Taking Advantage of Opportunity Zones

by Ashley M. Kettler, CPA, Withum – November 20, 2020
Taking Advantage of Opportunity Zones

Investing in qualified opportunity zones (QOZ) can provide taxpayers a deferral of capital gain taxes until 2026, a 10-percent reduction if the Qualified Opportunity Fund (QOF) investment is held for five years, and a permanent exclusion from taxes on any incremental gains if the QOF investment is held for 10 years.
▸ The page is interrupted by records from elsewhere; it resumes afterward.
Organism: Homo sapiens
Source: Harmonizome dataset CMAP Signatures of Differentially Expressed Genes for Small Molecules
Set type: small molecule perturbation
Association: gene-small molecule associations by differential expression of gene following small molecule perturbation
Measurement: gene expression by microarray

Increased expression (100):
ACBD4 AFF4 AHI1 AKAP5 APOBEC3G CCNE2 CDT1 CEACAM6 CHN2 CLDN15 COL1A1 COL5A1 COL9A2 CRY2 CSF1 DAGLA DCAF1 DGKA DNAJB5 EDNRA ELK4 ERO1B FGF1 FHL3 FKRP
FZD1 GAN GK3 GLB1L GPER1 GPR135 GTF2H2B HIC2 HNF1B HROB ICOSLG IDUA IFT27 INPP4A ITGA2B KCNAB2 KCTD13 KCTD14 KIAA0319L KLHL22 KRT8P12 LCAT LRP1 LRRFIP1 MAPK8IP3
MAPT MR1 MYL10 N4BP2L2 NEDD9 NF1 NOD1 NRTN PATZ1 PCDH1 PDGFA PLXND1 POFUT2 PPIL2 PRMT2IP PTPRH PTPRN2 RABGAP1 RECQL5 RETREG1 RPL23AP32 RPS6KA2 RRP12 RUNX1 RUSC2
SCAF4 SERPINI1 SHISAL1 SIDT2 SLC9A8 SPATA6 SPRED2 ST7L STK17A SYMPK TBC1D8B TFEB TIMP4 TMEFF1 TMEM231 TNPO2 TNS1 TPPP TTLL5 URB1 VAV2 ZBTB20 ZC2HC1C ZNF137P ZNF268

Decreased expression (98):
PRR14L, EGF, NFAT5, MACF1, CCNB1, CDCA8, POLL, HJURP, NOCT, TANC2, BORA, NACA2, SLN, HOXC13, EYA4, POMT2, CXCL8, PTPRS, RAB27B, SENP7, H1-3, ZNF446, BFSP1, PSRC1, LIN7B,
RIPK4, CENPE, LINS1, MIS18BP1, H2AC17, H3C3, KLHL36, H2BC11, LIME1, PTK6, CPED1, LPAR3, H1-4, SEMA4D, FBXO2, CENPO, DLGAP5, CENPA, PID1, DEPDC1, CBX4, SCML2, NCS1, RELB, IFI44L,
MTNAP1, MUC3A, H2AC13, BTF3P12, SLC9A2, KLF13, KCNN1, ERCC5, EFNA3, DSPP, ZNF197, F3, OSBP2, PLK1, BMPR2, STEAP4, PRKG2, H1-0, GPRIN2, MTA2, PKD1L1-AS1, LRRK1, LSM14B, KDM7A, HOXC8,
ASB7, ZNF415, TIGD6, PTPN14, KIF13B, DAPP1, ZNF93, H4C3, GTF2A1, H1-6, POLR3D, SPTLC3, NR3C2, SUGCT, KIF23, TM6SF1, KIF18A, SCIN, MACO1, CSGALNACT1, OSMR, SAMD9, NALF1

Set: resveratrol-5084
Organism: Rattus norvegicus
Source: Enrichr library DrugMatrix
Set type: genes differentially expressed in rat or human cells and tissues after a compound
Resource: https://ntp.niehs.nih.gov/drugmatrix/

Up-regulated or higher (330):
Aadat Abhd14a Abhd14b Acaa2 Acadvl Acox1 Acsl3 Adi1 Aifm1 Ak3 Ak4 Akr1b15 Akr7a3 Aldh3a2 Aldh6a1 Anapc2 Anp32a Anp32e Apcs Apoo Araf Arf4 Arid2 Arl2bp Arl8b
Armc10 Atad1 Atp1b1 Atp1b3 Atp5f1c Atp5f1d Atp5mc2 Atp5pb Atp5po Atp6ap2 Atp6v1a Atp6v1c1 Bckdk Bkgd Bmp4 Bpnt1 Bri3 Bsg Btbd1 Btbd2 Bzw1 C13h1orf115 C17h6orf62-ps1 C1qbp Calm3
Canx Cavin3 Ccdc47 Ccl6 Ccni Cd53 Cd63 Cd74 Cdipt Cdo1 Chmp5 Cib1 Cisd1 Cisd3 Cln6 Clp1 Clpx Cmpk1 Cndp1 Cnpy3 Coa5 Copb2 Coprs Cpq Cpt1a
Crtap Cryz Ctbp1 Ctdsp1 Ctsc Ctsd Cul3 Cux1-ps1 Cxcl12 Cyb5a Cyp26b1 Cyp2e1 Cyp4a8 Ddc Ddx27 Degs1 Dhrs1 Dhtkd1 Dio1 Dmac1 Dpp4 Dusp7 Echs1 Eci3 Egln1
Eif4g2 Eif5 Emc3 Epcam Ephx1 Ethe1 Ezr Fcf1 Fhl1 Fmo1 Folh1 Folr1 Gal Gatm Gclc Gclm Gdi2 Ggh Gipc2 Gldc Glul Glyatl2 Grn Gsta2 Gstm1 Gsta3
Gstp1 Gstt3 Haao Hacl1 Hadh Hadhb Hao2 Hdac6 Hibadh Hmgn1 Hmgn3 Hnmt Hnrnpa1 Hprt1 Hsbp1 Hspb6 Id3 Idh3g Igfbp3 Igsf11 Il33 Ip6k1 Itm2c Ivd Kansl2
Kat2b Kcna2 Kdelr1 Kgd4 Kiaa1191 Klk1b3 Pnp Lamp1 Lamtor1 LOC103690178 LOC120102456 Lrpap1 Lypla2 Lyplal1 Macrod1 Maf1 Map2k1 Map4k3 Marchf6 Mat2b Mbd3 Mbtps1 Mdh1 Med25 Mgp
Mgst1 Micos10 Mif Minpp1 Mpc1 Mrfap1 Mrpl32 Mrps12 Msrb1 Mtch2 Nat8f3 Ndufa3 Ndufaf8 Ndufb10 Ndufb11 Ndufs7 Nedd4 Nipsnap1 Nit1 Nme3 Npm1 Nr0b2 Nr1h4 Nus1 Odc1
Oxa1l P4hb Pabir1 Pcbp1 Pccb Pck1 Pdcd7 Pdk2 Pecr Pgam1 Pgk1 Pgrmc1 Plau Plekha1 Plekhb2 Plpbp Pmpca Pnpla2 Podxl Polr2c Ppp1cc Ppp1r1b Ppp2ca Ppp2cb Ppp2r1b
Prdx1 Prkd3 Prph Prr14l Prss8 Psma1 Psmc4 Psmd11 Ptgds Ptpa Ptpro Pttg1ip Pxmp4 Pyroxd2 Rab11b Rab29 Rbpms2 Rere Retsat RGD1564906 Rhoa Rhot1 Rmnd5a Rnf10 Rnf181
Rnf5 Rnpep Rpl6 Rps3a Rps8 Rraga RT1-Da Rtl8a Rufy1 Scnm1 Scoc Sdcbp Sdhb Sec11a Selenop Septin4 Serp1 Sert1 Sf3b2 Slc19a1 Slc22a1 Slc22a12 Slc22a18 Slc22a2 Slc22a5
Slc25a10 Slc25a3 Slc25a4 Slc27a2 Slc37a4 Slc38a3 Slc3a1 Slc6a18 Slc6a8 Slc7a7 Slc7a9 Slco1a1 Slco1a8 Smagp Snw1 Snx3 Sostdc1 Srsf5 Stard7 Stmp1 Stx7 Suclg1 Sult1c2a Dst Sumo3
Sypl1 Taldo1 Tcp1 Thada Timm17a Timm23 Tmbim6 Tmed2 Tmem147 Tmem50a Tmlhe Tomm22 Tpt1 Tspan3 Tst Ttyh3 Ube2b Ube2f Ube2z Ubqln1 UGT1A6 Unc5a Upb1 Uso1 Usp8
Vdac2 Vkorc1 Wbp2 Ybx3

Down-regulated or lower (270):
Cops6, Naxd, Psmc2, Cops4, Faap24, Anpep, Cpeb4, Gpx3, Sertad2, Nme2, Dcxr, Tagln2, Ctsl, Clk4, Park7, Rab17, Mrpl52, Ndufb5, Hspe1, Tacr1, Rbbp7, Ldhal1, Vmp1, Rpl39, Ran,
Plac8, Trak1, Akr1b1, Tyrobp, Sdhd, Ifrd1, Ccnl1, Slc25a30, Stt3b, Dcn, Rps11, Zfp36l2, Rin2, Psma5, Txndc15, Btf3, Akt1, Churc1, Trim35, Rnaset2, Enpep, S100a4, Fxyd2, Xylb, Crem,
Selenof, Tnfrsf12a, Cops9, Timm10, Hdip1, Atp2b1, Dusp11, Acy1, Pfdn5, Plat, Tes, Calml4, Anxa1, Fth1, Niban2, Mrps23, Palm2akap2, Tuba1b, Rpl32, Klf6, LOC690109, Hmox1, Alb, Atf3, Bola1,
Slc20a1, Cmbl, Pdia3, Hspa8, Dot1l, Hmgb1, Cdkn1c, Dnpep, Pacc1, Ciapin1, Dnajc15, Igfbp5, Prp2, Defb1, Mrpl27, Ccn2, H1f0, Dpp7, Rpl35a, Tmem223, Ndufs2, Rpl23, Tagln, Chchd3, Crb3,
Mtmr11, Hp, Ankrd13c, Hrg, Tfrc, Nedd8, Etnk1, Inhbe, Inmt, Pnrc1, Cdk1, Bnip3l, Son, Sod2, Fgf9, Zfand6, Dyrk2, Spp2, Per1, Zfp36, Diaph1, Ccnt2, Tob2, St3gal6, Btg2,
G6pc1, Dlc1, Vps51, Map3k12, Nrep, Kank1, Fam20c, Pdcd2, Myh9, Tbc1d10a, Rbm39, Hspa5, Fos, Fahd2a, Pdgfa, Msmo1, Uqcrh, Urod, RGD1565157, Washc3, Cryab, Nap1l4, Tmem134, Stmn1, Rps19,
Rbis, Sult1e1, Gpm6a, Cebpd, Selenoh, Stat3, Srxn1, Mrps33, Jmjd1c, Herpud1, Glod5, Adora3, C5h1orf210, Junb, Popdc2, Fbxw5, C18h18orf32, Nfib, Trpm7, Ybx1, Apoe, Psmb4, Fabp1, Mmp2, Rps20,
Acsm2, Psmb7, Rsrc2, Wbp1l, Plec, Tmem51, Rps17, Camk2n1, Ibsp, Acaa1b, Ltap1, Klf4, Ndufs6, Txnip, Akap12, Cfl1, Tsen34, Fyttd1, Scn4a, Prodh2, Spp1, Fat1, Psph, Krt7, Atp5mc1,
Gadd45a, Pitrm1, Pklr, S100a13, Rpsa, Cope, Nfe2l2, Adamts1, Jun, Cox7b, Bckdhb, B3galnt1, Rida, Gc, Irf2bpl, Nedd4l, Tff3, Ndrg1, Depp1, Mxd4, Bex3, Eif4e, Atp5mc3, Ndufv2, Tgoln2,
Tsc22d1, Ncbp1, Use1, Eef2, Wsb2, Rbp1, Rps6, Banf1, Ndufb7, Comt, Mrpl28, Tpm2, Lyz2, Sars1, Pts, Psmb3, Atp5mf, Serpina3c, Tmem252, Tns1, Ndufb8, Cbs, Rpl10, S100a16, Eif5b-ps1,
Zfp36l1, Nptxr, Secisbp2l, Trio, Sptbn1, Acss2, Hnrnpm, Apoc1, Tnfsf12, Tsku, Gnai3, Tbca, Ifngr1, Fgl2, Flna, Kdm5b, Abcc4, Txn1, Dusp3, Taf13

Gene list: Sodium Selenite-2 mg/kg in Water-Rat-Kidney-3d
Gene list: CPC015 HT29 6H-nonoxynol-9-10.0
Species: Homo sapiens
Database: Enrichr library LINCS L1000 Chem Pert
Set type: genes differentially expressed after treatment with a drug or compound
Resource: https://clue.io/

Up-regulated or higher (70):
ABCD3, ABI2, ADH5, AK2, ALDH7A1, ARHGAP28, ASRGL1, ATXN10, ATXN2L, BATF, C5, CA12, CAT, CBFA2T2, CCL25, CDH3, CDHR1, CLN5, CLPX, COCH, COL4A3, DICER1, DLGAP4, DNAH9, DNMT3L,
DSG2, EDA, ELAVL1, EPAS1, FGA, GORASP2, GYS1, HSPA1L, HTR3A, IFNGR1, IGLV6-57, IRS4, JUN, MAIP1, MNAT1, NAXD, NOTCH1, NPY4R, OGFRL1, OXA1L, POU3F2, PPFIBP2, PYGL, RBM15B, SMC1A,
SMYD3, SNCA, STX1A, TRIM13, ZNF783, ZNF787, ZNF79, ZNF839, ZNF93, ZNHIT1, ZNHIT2, ZNHIT3, ZNHIT6, ZP2, ZPBP, ZRSR2, ZSCAN12, ZSCAN16, ZYX, ZZEF1

Down-regulated or lower (30):
ATP2B2, IFNA2, HADHA, ASCC3, IMPG1, CTTN, XPNPEP2, LGI1, CCND3, DERA, ATP5F1D, CALM1, PAIP1, ITGB4, MAP3K3, SLC35F2, EGFR, EPS8L2, GNAT1, MIS18A, DHRS9, LRRC14, NOC2L, FHL2, HIP1R,
NENF, PNMA2, RPAP1, HMOX1, FASN
# TL-AA09

Organism: Homo sapiens
Source: Enrichr library LINCS L1000 Chem Pert Consensus Sigs
Set type: genes differentially expressed after treatment with a drug or compound
Resource: https://maayanlab.cloud/sigcom-lincs/#/Download

Up-regulated or higher (247):
A2M, ACSL5, ACTL6A, AGR2, AHSA1, AKT1, ALDH1A1, ALDH3A1, ALDOA, AMD1, ANOS1, ANP32E, ANXA3, AQP3, ASF1B, ASPN, ATAD2, ATP2C2, ATP9A, B4GAT1, BAALC, BCL7A, BCLAF1, BMPR1A, BPI,
BRIP1, C1R, C1S, C5, C7, CAMP, CASP10, CBFB, CCNA2, CCNE2, CCT5, CD34, CD38, CDC25A, CDC45, CDC6, CDCA4, CDH19, CDK2AP1, CDT1, CEACAM6, CEACAM8, CENPU, CERS2, CHAF1A,
CHRNA5, CKAP4, CLIC4, CRISP3, CSE1L, CSGALNACT1, CYB561, CYC1, CYFIP1, CYP24A1, DCBLD2, DIO2, DONSON, DPYSL3, DTL, DUT, E2F2, ECPAS, EDNRA, ELANE, ELOVL5, EMILIN1, EMP3, ENDOD1, EPHA3,
ESRP1, ESRP2, EZH2, FABP7, FANCA, FEN1, FERMT2, FOXA1, FOXC1, FOXF1, FXYD3, GABPB1, GALNT12, GALNT7, GEMIN4, GINS2, GINS3, GLO1, GMPS, GNAS, GOLM1, GPI, GRIA2, GSAP, GUCY1A1,
GUCY1B1, GZMB, HACD1, HACD3, HBB, HLA-DQA1, HNRNPA3, HNRNPAB, HNRNPD, HOPX, HPGD, HSP90AA1, ICAM1, IFRD2, IMPA2, JADE2, KANK1, KANK2, KLHL23, KLK11, KPNA3, KRT13, KYNU, LAMA4, LCN2,
LMNB2, LRIG1, MALL, MAP7, MATN2, MAZ, MCM10, MCM2, MCM3, MCM4, MCM5, MCM6, MDFIC, MEIS2, MKI67, MOXD1, MPC2, MSLN, MSMB, MTHFD1, MUC16, MUC5B, MYBL2, NCAPG2, NES,
NFATC3, NIP7, NME4, NNT, NPR3, NR2F1, NUP155, NUP160, NUP205, NUTF2, ORC1, OTULINL, P2RY14, PACSIN3, PAFAH1B1, PBK, PCLAF, PCOLCE2, PCSK1, PDE3B, PDE4D, PDS5A, PGC, PITX1, PLN,
PLOD2, PLPP3, PLTP, PMP2, PNMA1, POLA1, POLE2, PRKD3, PRMT1, PSIP1, PTBP1, PTMS, PTPRZ1, PUF60, RAD51, RANBP1, RBM14, RPIA, RRM2, S100A7, S100P, SERPINB3, SERPINB4, SERPINH1, SF3B3,
SLC15A2, SLC19A1, SLC1A3, SLC27A2, SLC2A4RG, SLC4A4, SLC5A6, SLCO1B3, SLCO4A1, SMAGP, SMC1A, SMC2, SORBS3, SPATS2L, SRSF1, SRSF7, STEAP4, STT3A, SUB1, SYNE2, SYNM, TACSTD2, TARP, TASOR, TCIM,
TESC, TF, TFDP1, TFF1, TGM2, THAP11, TMEM268, TPD52, TPM4, TRIP13, TSEN2, TSPAN8, TUBB, TYMS, UNG, USP1, VANGL1, VBP1, VSIG4, WDR76, WWTR1, ZDHHC6

Down-regulated or lower (239):
BRD4 YPEL5 SERPINA1 LSM5 TMT1A BST2 CCN2 TPP1 NOTCH1 TAX1BP1 PSAP HECA DDIT3 CDH1 ADA2 FN1 APBB2 G0S2 PEG10 THBD RAB29 CDKN1A PAPSS2 SCNN1A SGCE
CA2 RAB11FIP1 CCR7 ABCG1 FADS3 IL1B UBE2B OXTR SH3BP5 ZMAT3 ASS1 HMGCR CLEC7A RPS27L SEMA6A JAG1 GJA1 LY96 RPS26 EXT1 TP53I3 TUFT1 HMGCS1 ARMCX2 PLEKHM1
ZFP36L1 IER5 IGF1R MAFB MAOB BCL10 EZR INHBA PIK3IP1 PDCD4 IFI27 IDI1 WBP1L SC5D TBPL1 ZNF331 PDGFC ZNF277 TNFRSF11B MPC1 PRSS3 PELI1 ZNF430 NAP1L3 CD55
IL7R SESN1 CHST15 PBX3 CITED2 MAP1LC3B DEPP1 NCF2 MSMO1 BTG2 CD9 FAM117A ERBB4 GAS6 VDR CIB1 KRT14 SERPINE2 NEU1 TST DNAJB9 SELP SORL1 SAT1 PIK3CD
TSPYL5 TIPARP SCGB1D2 BIRC3 FAS PLAAT3 DDAH1 PDK4 LDOC1 GADD45A PTGS2 SCGB2A2 CDK7 MDM2 CCNG2 ARHGAP29 UCP2 PLXNB2 RIOK3 PLCB4 TRIM22 CASP1 CCN1 CEMIP PCCA
TNFRSF10B TRPS1 TLR4 ANGPTL2 IGFBP2 IGFBP5 BAX MFAP3L CRK LEFTY1 VAMP1 NMRK1 HAL ZNF185 MME GSPT2 ZFPM2 CDC20 PYCARD BEX4 PIP VTCN1 SLC35E3 TEK GPRC5B
PLK2 TNFSF4 JARID2 SIGLEC15 TXNIP LBH TGFA DGKA TCF7 LY75 FDXR REG1A PF4 RRAGC IER3 RALGDS BTG1 JUP SERINC1 TNFAIP3 DHRS2 CYFIP2 DUSP5 ADIRF INHBB
FABP4 CTSZ MOSPD1 BDH2 HSD17B7 TIGAR APOLD1 LMCD1 MFGE8 MAT2A TCF7L1 NGRN HTATIP2 AREG TOB1 HBP1 IFIT1 KLHL3 MICAL2 RIPOR2 ATOX1 GTF2B UCHL3 STX12 IKZF1
SLC46A3 STC2 ANKRA2 DYRK3 ZBTB18 RSRP1 LRRC8D NAGK ZNF91 NBPF10 DDIT4 GDF15 CX3CR1 DNAJB4 THBS2 GLRX CHAC1 ABAT MVP SLC38A1 BLNK STAR ARL4A DNAJB2 DDB2
SGK1 EHD3 CPA3 SH3BGRL3 ADAMTS1 RECK ISG15 HEPH WDR19 MKNK2 CCNH GREM1 RABGGTB SULF1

As a result of the coronavirus pandemic, the IRS has extended several deadlines and granted numerous measures of relief for QOF investors, QOFs and Qualified Opportunity Zone Businesses (QOZB) under Notice 2020-39.

Additional Time to Invest

To qualify for the benefits mentioned above, taxpayers need a realized capital gain and need to reinvest into a QOF within 180 days of the date of the realized capital gain. The 180-day period for Section 1231 gains (no longer netted with 1231 losses) starts on the date of the sale/exchange that gives rise to the Section 1231 gains. When a partnership recognizes a gain, partners have three options for when the 180-day period can start:

  • The day the gain is realized by the partnership
  • The last day of the partnership’s tax year in which the gain is recognized
  • The due date (without extensions) of the partnership’s tax return (generally March 15) for the year in which the gain is recognized

Notice 2020-39 extends the 180-day period for QOF investors to reinvest their qualified gains. If the last day of the 180-day period falls between April 1, 2020, and Dec. 31, 2020, then the last day of the 180-day period is postponed to Dec. 31, 2020. For example, if a taxpayer realized a capital gain on Nov. 3, 2019, the 180-day period ended May 1, 2020 (within the relief period). The taxpayer now has until Dec. 31, 2020, to reinvest their capital gain into a QOF. The relief is automatic. However, taxpayers still need to make the deferral election per the instructions for Form 8949 and file Form 8997 timely with their annual tax return.

Relief for QOFs/QOZBs

There are several measures of relief for QOFs and QOZBs:

  • 90-percent test. QOFs must invest at least 90 percent of their assets into a QOZ property. The 90-percent test must be met biannually and reported on Form 8996 on the QOF’s yearly tax return. If the QOF fails the test, they are subject to a penalty for each month they fail to meet the requirements. The testing periods are the last day of the first six-month period of the taxpayer’s tax year (for initial years, the last day of the six-month period after a taxpayer chooses to be a QOF) and the last day of the taxpayer’s tax year. Notice 2020-39 provides penalty relief for failure to meet the 90-percent test if the last day of the first six-month period or the last day of the tax year falls between April 1, 2020, and Dec. 31, 2020. The QOF should still file Form 8996 timely with their annual tax return, but can put “0” in Part IV, Line 9, Penalty.
  • Substantial improvements. QOZBs must substantially improve QOZ property within any 30-month period. Under Notice 2020-39, the nine months between April 1, 2020, and Dec. 31, 2020, are essentially ignored in counting toward the overall 30-month period.
  • Working capital safe harbor. A QOZB cannot hold more than 5 percent of its assets in nonqualified financial property (cash or cash equivalents). However, QOZBs are afforded a working capital safe harbor for 31 months if certain requirements are met. Notice 2020-39 states that all QOZBs holding working capital assets who intended to use the working capital safe harbor before Dec. 31, 2020, receive an additional 24 months to spend the cash as long as the QOZB would otherwise meet the requirements of the safe harbor.
  • 12-month reinvestment period for QOFs. The final regulations allow a QOF that sells or disposes its QOZ property to reinvest the proceeds into other QOZ property within 12 months after the dis­position and treat the reinvested proceeds as QOZ property for purposes of the 90-percent test. If the 12-month reinvest­ment period includes Jan. 20, 2020, the reinvestment period may be extended up to an additional 12 months.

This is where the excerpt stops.